# choclo.dipole.magnetic_field#

choclo.dipole.magnetic_field(easting_p, northing_p, upward_p, easting_q, northing_q, upward_q, magnetic_moment_east, magnetic_moment_north, magnetic_moment_up)[source]#

Magnetic field due to a dipole

Returns the three components of the magnetic field due to a single dipole a single computation point.

Note

Use this function when all the three component of the magnetic fields are needed. Running this function is faster than computing each component separately. Use one of magnetic_e, magnetic_n, magnetic_u if you need only one of them.

Parameters:
easting_pfloat

Easting coordinate of the observation point in meters.

northing_pfloat

Northing coordinate of the observation point in meters.

upward_pfloat

Upward coordinate of the observation point in meters.

easting_qfloat

Easting coordinate of the dipole in meters.

northing_qfloat

Northing coordinate of the dipole in meters.

upward_qfloat

Upward coordinate of the dipole in meters.

magnetic_moment_eastfloat

The East component of the magnetic moment vector of the dipole. Must be in $$A m^2$$.
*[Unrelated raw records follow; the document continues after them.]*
## Fatty acid biosynthesis, elongation (module M00083, complete in this genome)
1. Acetyl-[acyl-carrier protein] + Malonyl-[acyl-carrier protein] => Acetoacetyl-[acp]. Acetyl-[acyl-carrier protein] + Malonyl-[acyl-carrier protein] <=> Acetoacetyl-[acp] + CO2 + Acyl-carrier protein (R04355, EC 2.3.1.179). Catalysed by 3-oxoacyl-[acyl-carrier-protein] synthase II: fabF (C0V82_02865).
2. Acetoacetyl-[acp] => (3R)-3-Hydroxybutanoyl-[acyl-carrier protein]. (3R)-3-Hydroxybutanoyl-[acyl-carrier protein] + NADP+ <=> Acetoacetyl-[acp] + NADPH + H+ (R04533, EC 1.1.1.100). Catalysed by 3-oxoacyl-[acyl-carrier protein] reductase: C0V82_02855, C0V82_09250, C0V82_11460, C0V82_16640, C0V82_22430.
3. (3R)-3-Hydroxybutanoyl-[acyl-carrier protein] => But-2-enoyl-[acyl-carrier protein]. (3R)-3-Hydroxybutanoyl-[acyl-carrier protein] <=> But-2-enoyl-[acyl-carrier protein] + H2O (R04428, EC 4.2.1.59). Catalysed by 3-hydroxyacyl-[acyl-carrier-protein] dehydratase: fabZ (C0V82_06025).
4. But-2-enoyl-[acyl-carrier protein] => Butyryl-[acp]. Butyryl-[acp] + NAD+ <=> But-2-enoyl-[acyl-carrier protein] + NADH + H+ (R04429, EC 1.3.1.9). Catalysed by enoyl-[acyl-carrier protein] reductase I: C0V82_06445, C0V82_17025; enoyl-[acyl-carrier protein] reductase II: C0V82_11810. Alternatively: Butyryl-[acp] + NADP+ <=> But-2-enoyl-[acyl-carrier protein] + NADPH + H+ (R04430, EC 1.3.1.10). Catalysed by enoyl-[acyl-carrier protein] reductase I: C0V82_06445, C0V82_17025.
5. Butyryl-[acp] + Malonyl-[acyl-carrier protein] => 3-Oxohexanoyl-[acp]. Butyryl-[acp] + Malonyl-[acyl-carrier protein] <=> 3-Oxohexanoyl-[acp] + CO2 + Acyl-carrier protein (R04952, EC 2.3.1.179). Catalysed by 3-oxoacyl-[acyl-carrier-protein] synthase II: fabF.
6. 3-Oxohexanoyl-[acp] => (3R)-3-Hydroxyhexanoyl-[acyl-carrier protein]. (3R)-3-Hydroxyhexanoyl-[acyl-carrier protein] + NADP+ <=> 3-Oxohexanoyl-[acp] + NADPH + H+ (R04953, EC 1.1.1.100). Catalysed by 3-oxoacyl-[acyl-carrier protein] reductase: C0V82_02855, C0V82_09250, C0V82_11460, C0V82_16640, C0V82_22430.
7. (3R)-3-Hydroxyhexanoyl-[acyl-carrier protein] => trans-Hex-2-enoyl-[acp]. (3R)-3-Hydroxyhexanoyl-[acyl-carrier protein] <=> trans-Hex-2-enoyl-[acp] + H2O (R04954, EC 4.2.1.59). Catalysed by 3-hydroxyacyl-[acyl-carrier-protein] dehydratase: fabZ.
8. trans-Hex-2-enoyl-[acp] => Hexanoyl-[acp]. Hexanoyl-[acp] + NAD+ <=> trans-Hex-2-enoyl-[acp] + NADH + H+ (R04955, EC 1.3.1.9). Catalysed by enoyl-[acyl-carrier protein] reductase I: C0V82_06445, C0V82_17025; enoyl-[acyl-carrier protein] reductase II: C0V82_11810. Alternatively: Hexanoyl-[acp] + NADP+ <=> trans-Hex-2-enoyl-[acp] + NADPH + H+ (R04956, EC 1.3.1.10). Catalysed by enoyl-[acyl-carrier protein] reductase I: C0V82_06445, C0V82_17025.
9. Hexanoyl-[acp] + Malonyl-[acyl-carrier protein] => 3-Oxooctanoyl-[acp]. Hexanoyl-[acp] + Malonyl-[acyl-carrier protein] <=> 3-Oxooctanoyl-[acp] + CO2 + Acyl-carrier protein (R04957, EC 2.3.1.179). Catalysed by 3-oxoacyl-[acyl-carrier-protein] synthase II: fabF.
10. 3-Oxooctanoyl-[acp] => (3R)-3-Hydroxyoctanoyl-[acyl-carrier protein]. (3R)-3-Hydroxyoctanoyl-[acyl-carrier protein] + NADP+ <=> 3-Oxooctanoyl-[acp] + NADPH + H+ (R04536, EC 1.1.1.100). Catalysed by 3-oxoacyl-[acyl-carrier protein] reductase: C0V82_02855, C0V82_09250, C0V82_11460, C0V82_16640, C0V82_22430.
11. (3R)-3-Hydroxyoctanoyl-[acyl-carrier protein] => trans-Oct-2-enoyl-[acp]. (3R)-3-Hydroxyoctanoyl-[acyl-carrier protein] <=> trans-Oct-2-enoyl-[acp] + H2O (R04537, EC 4.2.1.59). Catalysed by 3-hydroxyacyl-[acyl-carrier-protein] dehydratase: fabZ.
12. trans-Oct-2-enoyl-[acp] => Octanoyl-[acp]. Octanoyl-[acp] + NAD+ <=> trans-Oct-2-enoyl-[acp] + NADH + H+ (R04958, EC 1.3.1.9). Catalysed by enoyl-[acyl-carrier protein] reductase I: C0V82_06445, C0V82_17025; enoyl-[acyl-carrier protein] reductase II: C0V82_11810. Alternatively: Octanoyl-[acp] + NADP+ <=> trans-Oct-2-enoyl-[acp] + NADPH + H+ (R04959, EC 1.3.1.10). Catalysed by enoyl-[acyl-carrier protein] reductase I: C0V82_06445, C0V82_17025.
13. Octanoyl-[acp] + Malonyl-[acyl-carrier protein] => 3-Oxodecanoyl-[acp]. Octanoyl-[acp] + Malonyl-[acyl-carrier protein] <=> 3-Oxodecanoyl-[acp] + CO2 + Acyl-carrier protein (R04960, EC 2.3.1.179). Catalysed by 3-oxoacyl-[acyl-carrier-protein] synthase II: fabF.
14. 3-Oxodecanoyl-[acp] => (3R)-3-Hydroxydecanoyl-[acyl-carrier protein]. (3R)-3-Hydroxydecanoyl-[acyl-carrier protein] + NADP+ <=> 3-Oxodecanoyl-[acp] + NADPH (R04534, EC 1.1.1.100). Catalysed by 3-oxoacyl-[acyl-carrier protein] reductase: C0V82_02855, C0V82_09250, C0V82_11460, C0V82_16640, C0V82_22430.
15. (3R)-3-Hydroxydecanoyl-[acyl-carrier protein] => trans-Dec-2-enoyl-[acp]. (3R)-3-Hydroxydecanoyl-[acyl-carrier protein] <=> trans-Dec-2-enoyl-[acp] + H2O (R04535, EC 4.2.1.59). Catalysed by 3-hydroxyacyl-[acyl-carrier-protein] dehydratase: fabZ.
16. trans-Dec-2-enoyl-[acp] => Decanoyl-[acp]. Decanoyl-[acp] + NAD+ <=> trans-Dec-2-enoyl-[acp] + NADH + H+ (R04961, EC 1.3.1.9). Catalysed by enoyl-[acyl-carrier protein] reductase I: C0V82_06445, C0V82_17025; enoyl-[acyl-carrier protein] reductase II: C0V82_11810. Alternatively: Decanoyl-[acp] + NADP+ <=> trans-Dec-2-enoyl-[acp] + NADPH + H+ (R04962, EC 1.3.1.10). Catalysed by enoyl-[acyl-carrier protein] reductase I: C0V82_06445, C0V82_17025.
17. Decanoyl-[acp] + Malonyl-[acyl-carrier protein] => 3-Oxododecanoyl-[acp]. Decanoyl-[acp] + Malonyl-[acyl-carrier protein] <=> 3-Oxododecanoyl-[acp] + CO2 + Acyl-carrier protein (R04963, EC 2.3.1.179). Catalysed by 3-oxoacyl-[acyl-carrier-protein] synthase II: fabF.
18. 3-Oxododecanoyl-[acp] => (3R)-3-Hydroxydodecanoyl-[acyl-carrier protein]. (3R)-3-Hydroxydodecanoyl-[acyl-carrier protein] + NADP+ <=> 3-Oxododecanoyl-[acp] + NADPH + H+ (R04964, EC 1.1.1.100). Catalysed by 3-oxoacyl-[acyl-carrier protein] reductase: C0V82_02855, C0V82_09250, C0V82_11460, C0V82_16640, C0V82_22430.
19. (3R)-3-Hydroxydodecanoyl-[acyl-carrier protein] => trans-Dodec-2-enoyl-[acp]. (3R)-3-Hydroxydodecanoyl-[acyl-carrier protein] <=> trans-Dodec-2-enoyl-[acp] + H2O (R04965, EC 4.2.1.59). Catalysed by 3-hydroxyacyl-[acyl-carrier-protein] dehydratase: fabZ.
20. trans-Dodec-2-enoyl-[acp] => Dodecanoyl-[acyl-carrier protein]. Dodecanoyl-[acyl-carrier protein] + NAD+ <=> trans-Dodec-2-enoyl-[acp] + NADH + H+ (R04724, EC 1.3.1.9). Catalysed by enoyl-[acyl-carrier protein] reductase I: C0V82_06445, C0V82_17025; enoyl-[acyl-carrier protein] reductase II: C0V82_11810. Alternatively: Dodecanoyl-[acyl-carrier protein] + NADP+ <=> trans-Dodec-2-enoyl-[acp] + NADPH + H+ (R04725, EC 1.3.1.10). Catalysed by enoyl-[acyl-carrier protein] reductase I: C0V82_06445, C0V82_17025.
21. Dodecanoyl-[acyl-carrier protein] + Malonyl-[acyl-carrier protein] => 3-Oxotetradecanoyl-[acp]. Dodecanoyl-[acyl-carrier protein] + Malonyl-[acyl-carrier protein] <=> 3-Oxotetradecanoyl-[acp] + CO2 + Acyl-carrier protein (R04726, EC 2.3.1.179). Catalysed by 3-oxoacyl-[acyl-carrier-protein] synthase II: fabF.
22. 3-Oxotetradecanoyl-[acp] => (3R)-3-Hydroxytetradecanoyl-[acyl-carrier protein]. (3R)-3-Hydroxytetradecanoyl-[acyl-carrier protein] + NADP+ <=> 3-Oxotetradecanoyl-[acp] + NADPH + H+ (R04566, EC 1.1.1.100). Catalysed by 3-oxoacyl-[acyl-carrier protein] reductase: C0V82_02855, C0V82_09250, C0V82_11460, C0V82_16640, C0V82_22430.
23. (3R)-3-Hydroxytetradecanoyl-[acyl-carrier protein] => trans-Tetradec-2-enoyl-[acp]. (3R)-3-Hydroxytetradecanoyl-[acyl-carrier protein] <=> trans-Tetradec-2-enoyl-[acp] + H2O (R04568, EC 4.2.1.59). Catalysed by 3-hydroxyacyl-[acyl-carrier-protein] dehydratase: fabZ.
24. trans-Tetradec-2-enoyl-[acp] => Tetradecanoyl-[acp]. Tetradecanoyl-[acp] + NAD+ <=> trans-Tetradec-2-enoyl-[acp] + NADH + H+ (R04966, EC 1.3.1.9). Catalysed by enoyl-[acyl-carrier protein] reductase I: C0V82_06445, C0V82_17025; enoyl-[acyl-carrier protein] reductase II: C0V82_11810. Alternatively: Tetradecanoyl-[acp] + NADP+ <=> trans-Tetradec-2-enoyl-[acp] + NADPH + H+ (R04967, EC 1.3.1.10). Catalysed by enoyl-[acyl-carrier protein] reductase I: C0V82_06445, C0V82_17025.
25. Tetradecanoyl-[acp] + Malonyl-[acyl-carrier protein] => 3-Oxohexadecanoyl-[acp]. Tetradecanoyl-[acp] + Malonyl-[acyl-carrier protein] <=> 3-Oxohexadecanoyl-[acp] + CO2 + Acyl-carrier protein (R04968, EC 2.3.1.179). Catalysed by 3-oxoacyl-[acyl-carrier-protein] synthase II: fabF.
26. 3-Oxohexadecanoyl-[acp] => (3R)-3-Hydroxypalmitoyl-[acyl-carrier protein]. (3R)-3-Hydroxypalmitoyl-[acyl-carrier protein] + NADP+ <=> 3-Oxohexadecanoyl-[acp] + NADPH + H+ (R04543, EC 1.1.1.100). Catalysed by 3-oxoacyl-[acyl-carrier protein] reductase: C0V82_02855, C0V82_09250, C0V82_11460, C0V82_16640, C0V82_22430.
27. (3R)-3-Hydroxypalmitoyl-[acyl-carrier protein] => trans-Hexadec-2-enoyl-[acp]. (3R)-3-Hydroxypalmitoyl-[acyl-carrier protein] <=> trans-Hexadec-2-enoyl-[acp] + H2O (R04544, EC 4.2.1.59). Catalysed by 3-hydroxyacyl-[acyl-carrier-protein] dehydratase: fabZ.
28. trans-Hexadec-2-enoyl-[acp] => Hexadecanoyl-[acp]. Hexadecanoyl-[acp] + NAD+ <=> trans-Hexadec-2-enoyl-[acp] + NADH + H+ (R04969, EC 1.3.1.9). Catalysed by enoyl-[acyl-carrier protein] reductase I: C0V82_06445, C0V82_17025; enoyl-[acyl-carrier protein] reductase II: C0V82_11810. Alternatively: Hexadecanoyl-[acp] + NADP+ <=> trans-Hexadec-2-enoyl-[acp] + NADPH + H+ (R04970, EC 1.3.1.10). Catalysed by enoyl-[acyl-carrier protein] reductase I: C0V82_06445, C0V82_17025.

magnetic_moment_northfloat

The North component of the magnetic moment vector of the dipole. Must be in $$A m^2$$.

magnetic_moment_upfloat

The upward component of the magnetic moment vector of the dipole. Must be in $$A m^2$$.

Returns:
b_efloat

Easting component of the magnetic field generated by the dipole on the observation point in $$\text{T}$$.

b_nfloat

Northing component of the magnetic field generated by the dipole on the observation point in $$\text{T}$$.

b_ufloat

Upward component of the magnetic field generated by the dipole on the observation point in $$\text{T}$$.

Notes

Returns the three components of the magnetic field $$\mathbf{B}$$ on the observation point $$\mathbf{p} = (x_p, y_p, z_p)$$ generated by a single dipole located in $$\mathbf{q} = (x_q, y_q, z_q)$$ and magnetic moment $$\mathbf{m}=(m_x, m_y, m_z)$$.

$\mathbf{B}(\mathbf{p}) = \frac{\mu_0}{4\pi} \left[ \frac{ 3 (\mathbf{m} \cdot \mathbf{r}) \mathbf{r} }{ \lVert r \rVert^5 } - \frac{ \mathbf{m} }{ \lVert r \rVert^3 } \right]$

where $$\mathbf{r} = \mathbf{p} - \mathbf{q}$$, $$\lVert \cdot \rVert$$ refer to the $$L_2$$ norm and $$\mu_0$$ is the vacuum magnetic permeability.